Saddam’s death brought rejoicing by Shiites and Kurds, regrets by the Americans and British, and condemnation by many Sunni Arabs. While some criticized only the botch of his execution, Saddam still clearly cut a popular figure. Yet how could such a villain be accounted so heroic?

The answer may be found in what British Prime Minister Blair called the “grievance culture” of the Middle East. External powers are accounted the authors of all misfortunes, their plots demonic; the Arabs are victims of unprecedented crimes, justifying any and all acts of resistance. Most to be admired are those with the courage to defy the demons even though doomed to a tragic end.

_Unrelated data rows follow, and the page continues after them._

# Lipid metabolism > glycerolipid biosynthesis > phosphatidate > endoplasmic reticulum phosphatidate biosynthesis > NAD-dependent glycerol-3-phosphate dehydrogenase

Organism: Digitaria exilis
Source: MapMan bin assignment (PLAZA 5.0)

Genes assigned to this bin (6):
- Dexi5A01G0029830
- Dexi3B01G0020590
- Dexi5A01G0038310
- Dexi5B01G0030160
- Dexi3A01G0019980
- Dexi5B01G0038200

Identifier: 5.2.1.2.1
Parent terms: is a Lipid metabolism > glycerolipid biosynthesis > phosphatidate > endoplasmic reticulum phosphatidate biosynthesis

Saddam was a paragon of the aggrieved. His life, in his own eyes, was devoted to righting the wrongs of the Arabs. His ego easily commingled the national and the personal. Possessed of considerable intelligence, a peasant’s cunning, and a megalomaniac’s self-confidence, Saddam aped Stalin’s methods – organization plus terror – to control a state. This toxic mix sustained him through crisis and defeat.

Saddam also surpassed his peers in villainy. They were ruthless; he was more ruthless. They killed enemies; he killed enemies and friends. They killed thousands; he killed hundreds of thousands. They worked a regional balance of power; he worked to overthrow the balance. They sought alliance with outside states; he defied an alliance he himself had done so much to bring together.

Saddam overreached even by Middle East standards. On the dubious foundation of an Iraqi state, two-thirds of its people hating him, he believed he could dominate the Gulf, challenge the Americans, and destroy Israel thereby becoming leader of the Arabs. Serially defeated in pursuit of these causes, pillager of Iraq, illusion for the Palestinians, Saddam found his ultimate refuge – and reputation – in the grievance culture.

Saddam’s harm will long outlive him. Iraq, too important to be left alone, yet too convoluted to be understood by outsiders, will take decades to recover. His country is already the curse of Americans. His ambitions in the Gulf, in the region, and in the world, now passed to Iran, may prove his curse on the Persians. And in Tehran’s pursuit of such follies, Saddam may yet have the ironic last laugh.